(About this exercise): Whenever a line of the material contains the string "regulated", it should be copied.

Available records START

Diethylstilbestrol-280 mg/kg in Corn Oil-Rat-Liver-5d
Rattus norvegicus, Enrichr library DrugMatrix

Set type: genes differentially expressed in rat or human cells and tissues after a compound
Resource: https://ntp.niehs.nih.gov/drugmatrix/

Up-regulated or higher (276):
Abcb11, Abcc3, Abtb2, Acad8, Ace, Acp3, Acsl4, Acta2, Adam10, Adgre5, Adh1c, Adora1, Adra1b, Adtrp, Agt, Ak3, Akap4, Akr1a1, Akr1b15, Akr1d1, Akr7a3, Anxa5, Aox1, Apoa1, Arf5,
Arih1, Arl5a, Armc10, Arpc1a, Asgr2, Asic3, Atp5f1d, Atp5mc3, Atp5pb, Atp6v1h, Azgp1, Baat, Banf1, Bsg, Btf3, Bzw1, C18h18orf32, C5h1orf210, Capn15, Cavin3, Cc2d1b, Ccng1, Ccr5, Cd14, Cdc45,
Cdkn2c, Cdo1, Cfi, Cidea, Cited4, Clic2, Clu, Cmbl, Cmpk1, Cnn3, Copb2, Cope, Cox14, Cox7b, Creg1, Crmp1, Crym, Cstb, Cyb5a, Cyp2c6, Cyp3a23-3a1, Dao, Dapk1, Dcxr, Dhrs1,
Dram2, Dusp11, Dusp2, Eef1b2, Eif2s1, Eif2s2, Eif3g, Eif4a1, Ephx1, Ephx2, Faap24, Fabp2, Fem1b, Fkbp11, Fkbp1a, Ftcd, Gabarap, Gars1, Gda, Gemin6, Ghdc, Glod5, Glyatl2, Gmppa, Gpha2,
Gphn, Gsta2, Gstm1, Gsta3, Gstp1, Gstt3, Hal, Herpud1, Higd2a, Hmga2, Hpn, Hprt1, Hrk, Hspa8, Hspb3, Ibsp, Inmt, Isyna1, Jagn1, Katnbl1, Kcna2, Klkb1, Kmt2b, Lage3, Lamp1, Ldlr,
Lmcd1, LOC679725, LOC680222, Manf, Mat1a, Mat2b, Mbd3, Mbl1, Mgat3, Mgmt, Mgst1, Mobp, Mphosph8, Mrnip, Mrps5, Myd88, Naxd, Naxe, Ncln, Ndufb8, Nipsnap1, Nme2, Npm1, Nptxr, Npy1r,
Nqo1, Nr0b2, Nrbp2, Nudt4, Olig1, Orm1, P4hb, Pabir1, Papss1, Pbld1, Pck1, Pcmtd2, Pcp4l1, Perp, Pfdn1, Pfkfb1, Pgap6, Pgrmc1, Pip5k1c, Pnpla2, Pold4, Ppm1f, Ppp1ca, Prdx1, Prdx4,
Psma6, Psmb3, Psmb7, Ptpn7, Pts, Rab5if, Rack1, Rai14, Ran, Rbm25l1, Reep6, Rexo2, RGD1561181, RGD1564906, Rheb, Rhoc, Rnf10, Rpl10, Rpl10a, Rpl23, Rpl29, Rpl32, Rpl35a, Rpl39, Rpl6,
Rps10, Rps11, Rps15, Rps17, Rps19, Rps20, Rps3a, Rps5, Rps6, Rps7-ps20, Rps8, Rpsa, Rrp7a, S100a16, S100b, S100g, Sars1, Sdf2l1, Sds, Sec31a, Selenbp1, Selenof, Selenow, Sephs2, Serf2,
Serpina3m, Serpina3n, Serpini2, Sert1, Shmt2, Slc27a2, Slc40a1, Slc48a1, Slc5a1, Slc6a18, Slc7a7, Slk, Slpi, Smad5, Spcs3, Spon2, Srm, Ssr3, Sult2a1, Tacr1, Tarbp2, Tas1r2, Tbca, Tceal9, Tgm2,
Tmem147, Tmem205, Tmem223, Tmem252, Tmem50b, Tmt1a, Tnf, Tnfrsf9, Tpsb2, Tpt1, Trappc6a, Trnt1, Tsku, Ugp2, UGT1A6, Ugt2b15, Use1, Usp2, Uxt, Vps25, Vps29, Vps51, Wdr13, Ywhag, Zeb1

Down-regulated or lower (324):
Acadl, Wbp2, Dgat2, Ldhal1, Psme1, Tst, Stt3b, Pon2, Fasn, Aldh6a1, Ndufb11, Fh, Slc22a7, Wfdc2, Kctd6, Tmem150a, Rbp1, Acly, Psma5, Psme2, Cdc50a, Ca3, Gys2, Uox, Alcam,
Rnase4, Selenop, Gamt, Rdh11, Alas2, Reln, Plpp3, Cyp7a1, Dpys, Stac3, Cyp2c11, G0s2, Rpl12, H1f0, Adipor2, Pttg1ip, Ndufv2, Dpyd, Pdia5, Tyrobp, Hmgn1, Mtarc2, Slc16a1, Acsl3, Map2k5,
Dynlt3, Rnls, Ndufa10l1, Avpr1a, Cyp2c22, Rcl1, Scarb1, Fcna, Slc19a2, Fads2, Cyp4f6, Ube2l6, Notch2, Comt, Vtn, Pmvk, Ece1, Psmb9, Acp2, Acsl1, Acadm, Slc39a8, Ppdpf, Fgb, Carhsp1,
Gck, Prg2, Htra1, Asgr1, Rida, Khk, Il33, Psmg1, Pemt, LOC100125365, Pmpca, Cp, Hspa5, Hp, Tsc22d1, Diaph1, Pgk1, Atp5f1a, Kynu, Cpa1, LOC120101643, Tmcc2, Mdh2, Psma4, C1qc,
Nfe2l2, Mgat4b, Anxa1, Tmed9, Phb2, Cd302, Sparc, Pecr, Nsdhl, Slc25a20, Zfp36l1, Ctsc, Cyp51, Tent2, Helz2, Sult1a1, Ethe1, Idi1, Egfr, Serpind1, Pgcka1, Nipsnap3a, Npc2, Stmn1, Cox5a,
Cdh1, Gckr, Gnmt, Bckdhb, Tmed7, Lipc, Mogs, Cdip1, S100a9, Crot, F10, Pigr, C3, Pgrmc2, C1qb, Slc25a25, Gls2, Bkgd, Slc6a13, C9, Fdft1, Crem, Uqcrc2, Slc38a3, Tm9sf2,
Papss2, Mlycd, Plg, SULT1C1, Pyroxd2, Urah, Slc10a1, Kmo, Ccl6, Ebp, Upb1, Tcp1, Apoc1, RGD1565157, Hspe1, Ankrd13c, Ces1c, Fmo1, Fabp7, G6pc1, Lhpp, C13h1orf115, St3gal6, Echdc1, Aadac,
Lrp1, Vkorc1, Pitpnb, Gjb1, Kank1, Nrep, Trappc1, Tubb4b, Ndufa3, Tars1, Msmo1, Abcc6, Apoa5, Prph, Lcat, Cyp3a18, Smpd1, HSD3B, Isca2, Acat1, Acss2, C1qa, Cyp1a2, Csrp1, Ninj1,
Pnp, Sumo3, Gbe1, Sod1, Sypl1, Hadh, Ang, Apoe, Wbp1l, Mtarc1, Atf3, Fmo3, Ei24, Atp5f1c, Rcbtb2, Apoa2, Arap1, Fetub, Canx, Rbis, Fbxo7, Fads1, Lypla1, Insig2, Mpnd,
Plaat3, Prodh2, Fabp1, Mxd4, Mpc1, Fbp1, Nit1, Sdhd, Oaf, Igfbp3, Srd5a1, C1s, Bola1, C4bpa, Nme3, Fth1, Esd, Vdac2, Cyp2a2, Atp5mc1, Hnrnpm, Cyp2e1, Csad, Cd74, Sult1e1,
Snrnp25, Glul, Rab38, Sc5d, Slco1a1, Tmem97, Nlgn2, Cpb2, Gc, Hsd17b2, Aldh3a2, Rarres2, Itih3, Ahcy, Hao2, Apcs, Alad, Hacl1, Atp1b1, Acox1, Napa, Ppp1r3c, Nr1h4, Cxxc5, Macroh2a1,
C4bpb, RGD1565889, Maob, Fcgrt, Hrg, Alb, Acaa2, Etfb, Il1rap, Pnrc1, Ldha, Dhtkd1, Eci3, Samm50, C2, Spp2, Xpo7, Scp2, Gucy1b2, Stat2, Abi1, Pdia3, Serpina3c, RT1-Da, Swi5,
Pon1, Urod, Psmc1, LOC685548, CES5, Slco2b1, Tram1, Itih4, Gk, Ndufb10, Mvd, Ddc, Clpx, Ehhadh, Cela1, Tmem254, Slc22a1, Sdf4, Sigmar1, Serpina10, Pah, Cxcl12, Popdc2, Nt5e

Available records END

(Exercise result):
Up-regulated or higher (276):
Down-regulated or lower (324):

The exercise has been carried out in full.